**Problem to solve**
Print the full listing once more, exactly as given.
..............................
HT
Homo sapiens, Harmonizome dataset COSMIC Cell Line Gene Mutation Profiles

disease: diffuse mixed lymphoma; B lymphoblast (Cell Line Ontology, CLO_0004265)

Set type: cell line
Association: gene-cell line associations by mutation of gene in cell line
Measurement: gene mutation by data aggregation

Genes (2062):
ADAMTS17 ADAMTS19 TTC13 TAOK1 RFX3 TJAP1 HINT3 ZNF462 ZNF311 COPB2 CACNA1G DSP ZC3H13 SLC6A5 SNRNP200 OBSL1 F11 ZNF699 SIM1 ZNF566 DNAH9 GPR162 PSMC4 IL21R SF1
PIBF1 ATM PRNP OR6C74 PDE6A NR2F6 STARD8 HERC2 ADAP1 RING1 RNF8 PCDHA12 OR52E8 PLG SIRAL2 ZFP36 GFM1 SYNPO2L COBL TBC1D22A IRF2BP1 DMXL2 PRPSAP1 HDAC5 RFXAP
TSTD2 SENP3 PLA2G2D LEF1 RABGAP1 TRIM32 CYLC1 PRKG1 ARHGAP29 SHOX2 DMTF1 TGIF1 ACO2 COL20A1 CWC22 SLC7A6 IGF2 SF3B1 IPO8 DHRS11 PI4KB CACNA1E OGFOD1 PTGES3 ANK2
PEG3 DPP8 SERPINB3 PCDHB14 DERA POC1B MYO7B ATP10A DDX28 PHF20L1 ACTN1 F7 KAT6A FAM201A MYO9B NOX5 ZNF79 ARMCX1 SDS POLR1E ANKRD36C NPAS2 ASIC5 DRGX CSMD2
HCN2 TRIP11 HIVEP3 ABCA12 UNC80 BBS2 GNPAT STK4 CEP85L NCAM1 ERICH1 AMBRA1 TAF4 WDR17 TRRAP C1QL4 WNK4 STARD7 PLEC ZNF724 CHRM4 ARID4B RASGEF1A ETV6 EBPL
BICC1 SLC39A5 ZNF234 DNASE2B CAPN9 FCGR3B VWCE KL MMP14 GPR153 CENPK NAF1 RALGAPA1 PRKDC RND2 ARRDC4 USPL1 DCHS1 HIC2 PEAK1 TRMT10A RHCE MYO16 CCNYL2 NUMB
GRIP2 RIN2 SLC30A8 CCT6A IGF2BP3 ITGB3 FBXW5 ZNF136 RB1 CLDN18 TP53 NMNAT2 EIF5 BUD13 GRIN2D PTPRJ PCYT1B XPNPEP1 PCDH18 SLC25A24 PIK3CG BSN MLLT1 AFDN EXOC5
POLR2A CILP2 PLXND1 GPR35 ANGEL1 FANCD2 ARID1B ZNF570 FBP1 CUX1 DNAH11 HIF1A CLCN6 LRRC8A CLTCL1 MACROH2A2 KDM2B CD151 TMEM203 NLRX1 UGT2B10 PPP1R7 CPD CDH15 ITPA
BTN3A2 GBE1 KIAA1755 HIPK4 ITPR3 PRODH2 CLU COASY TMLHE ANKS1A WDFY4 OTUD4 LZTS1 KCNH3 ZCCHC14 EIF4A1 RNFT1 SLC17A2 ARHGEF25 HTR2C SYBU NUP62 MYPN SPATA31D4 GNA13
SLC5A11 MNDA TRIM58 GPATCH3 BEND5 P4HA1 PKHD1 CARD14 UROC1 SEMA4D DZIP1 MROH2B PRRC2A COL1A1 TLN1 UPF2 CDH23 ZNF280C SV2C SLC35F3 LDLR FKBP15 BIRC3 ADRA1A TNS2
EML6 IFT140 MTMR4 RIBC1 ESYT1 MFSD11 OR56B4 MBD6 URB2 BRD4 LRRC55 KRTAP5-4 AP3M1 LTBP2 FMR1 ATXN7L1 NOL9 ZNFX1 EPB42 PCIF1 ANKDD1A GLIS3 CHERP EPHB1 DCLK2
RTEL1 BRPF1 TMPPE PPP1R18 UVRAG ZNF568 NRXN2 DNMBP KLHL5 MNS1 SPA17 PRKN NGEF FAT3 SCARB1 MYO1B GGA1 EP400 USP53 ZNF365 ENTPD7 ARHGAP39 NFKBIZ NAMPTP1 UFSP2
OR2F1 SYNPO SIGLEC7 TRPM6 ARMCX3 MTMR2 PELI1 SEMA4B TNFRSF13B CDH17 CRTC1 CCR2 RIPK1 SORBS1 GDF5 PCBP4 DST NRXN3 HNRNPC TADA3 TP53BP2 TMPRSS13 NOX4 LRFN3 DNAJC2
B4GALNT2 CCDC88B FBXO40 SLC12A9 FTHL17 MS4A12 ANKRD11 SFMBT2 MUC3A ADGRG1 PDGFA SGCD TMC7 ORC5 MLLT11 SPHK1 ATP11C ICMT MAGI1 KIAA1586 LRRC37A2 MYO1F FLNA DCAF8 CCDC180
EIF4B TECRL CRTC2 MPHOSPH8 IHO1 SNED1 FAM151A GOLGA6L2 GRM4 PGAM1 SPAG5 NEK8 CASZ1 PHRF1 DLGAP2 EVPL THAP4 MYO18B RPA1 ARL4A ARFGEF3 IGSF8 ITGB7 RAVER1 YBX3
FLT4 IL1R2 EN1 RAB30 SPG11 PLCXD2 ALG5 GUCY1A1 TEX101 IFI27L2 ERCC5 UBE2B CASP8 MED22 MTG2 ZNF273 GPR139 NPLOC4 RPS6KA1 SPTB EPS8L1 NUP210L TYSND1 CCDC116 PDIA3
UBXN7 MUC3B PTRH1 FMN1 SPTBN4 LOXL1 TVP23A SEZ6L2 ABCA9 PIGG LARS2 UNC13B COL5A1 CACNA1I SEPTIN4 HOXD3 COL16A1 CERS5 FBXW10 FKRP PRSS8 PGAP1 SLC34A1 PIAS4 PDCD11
..............................
**Worked solution**
HT
Homo sapiens, Harmonizome dataset COSMIC Cell Line Gene Mutation Profiles

disease: diffuse mixed lymphoma; B lymphoblast (Cell Line Ontology, CLO_0004265)

Set type: cell line
Association: gene-cell line associations by mutation of gene in cell line
Measurement: gene mutation by data aggregation

Genes (2062):
ADAMTS17 ADAMTS19 TTC13 TAOK1 RFX3 TJAP1 HINT3 ZNF462 ZNF311 COPB2 CACNA1G DSP ZC3H13 SLC6A5 SNRNP200 OBSL1 F11 ZNF699 SIM1 ZNF566 DNAH9 GPR162 PSMC4 IL21R SF1
PIBF1 ATM PRNP OR6C74 PDE6A NR2F6 STARD8 HERC2 ADAP1 RING1 RNF8 PCDHA12 OR52E8 PLG SIRAL2 ZFP36 GFM1 SYNPO2L COBL TBC1D22A IRF2BP1 DMXL2 PRPSAP1 HDAC5 RFXAP
TSTD2 SENP3 PLA2G2D LEF1 RABGAP1 TRIM32 CYLC1 PRKG1 ARHGAP29 SHOX2 DMTF1 TGIF1 ACO2 COL20A1 CWC22 SLC7A6 IGF2 SF3B1 IPO8 DHRS11 PI4KB CACNA1E OGFOD1 PTGES3 ANK2
PEG3 DPP8 SERPINB3 PCDHB14 DERA POC1B MYO7B ATP10A DDX28 PHF20L1 ACTN1 F7 KAT6A FAM201A MYO9B NOX5 ZNF79 ARMCX1 SDS POLR1E ANKRD36C NPAS2 ASIC5 DRGX CSMD2
HCN2 TRIP11 HIVEP3 ABCA12 UNC80 BBS2 GNPAT STK4 CEP85L NCAM1 ERICH1 AMBRA1 TAF4 WDR17 TRRAP C1QL4 WNK4 STARD7 PLEC ZNF724 CHRM4 ARID4B RASGEF1A ETV6 EBPL
BICC1 SLC39A5 ZNF234 DNASE2B CAPN9 FCGR3B VWCE KL MMP14 GPR153 CENPK NAF1 RALGAPA1 PRKDC RND2 ARRDC4 USPL1 DCHS1 HIC2 PEAK1 TRMT10A RHCE MYO16 CCNYL2 NUMB
GRIP2 RIN2 SLC30A8 CCT6A IGF2BP3 ITGB3 FBXW5 ZNF136 RB1 CLDN18 TP53 NMNAT2 EIF5 BUD13 GRIN2D PTPRJ PCYT1B XPNPEP1 PCDH18 SLC25A24 PIK3CG BSN MLLT1 AFDN EXOC5
POLR2A CILP2 PLXND1 GPR35 ANGEL1 FANCD2 ARID1B ZNF570 FBP1 CUX1 DNAH11 HIF1A CLCN6 LRRC8A CLTCL1 MACROH2A2 KDM2B CD151 TMEM203 NLRX1 UGT2B10 PPP1R7 CPD CDH15 ITPA
BTN3A2 GBE1 KIAA1755 HIPK4 ITPR3 PRODH2 CLU COASY TMLHE ANKS1A WDFY4 OTUD4 LZTS1 KCNH3 ZCCHC14 EIF4A1 RNFT1 SLC17A2 ARHGEF25 HTR2C SYBU NUP62 MYPN SPATA31D4 GNA13
SLC5A11 MNDA TRIM58 GPATCH3 BEND5 P4HA1 PKHD1 CARD14 UROC1 SEMA4D DZIP1 MROH2B PRRC2A COL1A1 TLN1 UPF2 CDH23 ZNF280C SV2C SLC35F3 LDLR FKBP15 BIRC3 ADRA1A TNS2
EML6 IFT140 MTMR4 RIBC1 ESYT1 MFSD11 OR56B4 MBD6 URB2 BRD4 LRRC55 KRTAP5-4 AP3M1 LTBP2 FMR1 ATXN7L1 NOL9 ZNFX1 EPB42 PCIF1 ANKDD1A GLIS3 CHERP EPHB1 DCLK2
RTEL1 BRPF1 TMPPE PPP1R18 UVRAG ZNF568 NRXN2 DNMBP KLHL5 MNS1 SPA17 PRKN NGEF FAT3 SCARB1 MYO1B GGA1 EP400 USP53 ZNF365 ENTPD7 ARHGAP39 NFKBIZ NAMPTP1 UFSP2
OR2F1 SYNPO SIGLEC7 TRPM6 ARMCX3 MTMR2 PELI1 SEMA4B TNFRSF13B CDH17 CRTC1 CCR2 RIPK1 SORBS1 GDF5 PCBP4 DST NRXN3 HNRNPC TADA3 TP53BP2 TMPRSS13 NOX4 LRFN3 DNAJC2
B4GALNT2 CCDC88B FBXO40 SLC12A9 FTHL17 MS4A12 ANKRD11 SFMBT2 MUC3A ADGRG1 PDGFA SGCD TMC7 ORC5 MLLT11 SPHK1 ATP11C ICMT MAGI1 KIAA1586 LRRC37A2 MYO1F FLNA DCAF8 CCDC180
EIF4B TECRL CRTC2 MPHOSPH8 IHO1 SNED1 FAM151A GOLGA6L2 GRM4 PGAM1 SPAG5 NEK8 CASZ1 PHRF1 DLGAP2 EVPL THAP4 MYO18B RPA1 ARL4A ARFGEF3 IGSF8 ITGB7 RAVER1 YBX3
FLT4 IL1R2 EN1 RAB30 SPG11 PLCXD2 ALG5 GUCY1A1 TEX101 IFI27L2 ERCC5 UBE2B CASP8 MED22 MTG2 ZNF273 GPR139 NPLOC4 RPS6KA1 SPTB EPS8L1 NUP210L TYSND1 CCDC116 PDIA3
UBXN7 MUC3B PTRH1 FMN1 SPTBN4 LOXL1 TVP23A SEZ6L2 ABCA9 PIGG LARS2 UNC13B COL5A1 CACNA1I SEPTIN4 HOXD3 COL16A1 CERS5 FBXW10 FKRP PRSS8 PGAP1 SLC34A1 PIAS4 PDCD11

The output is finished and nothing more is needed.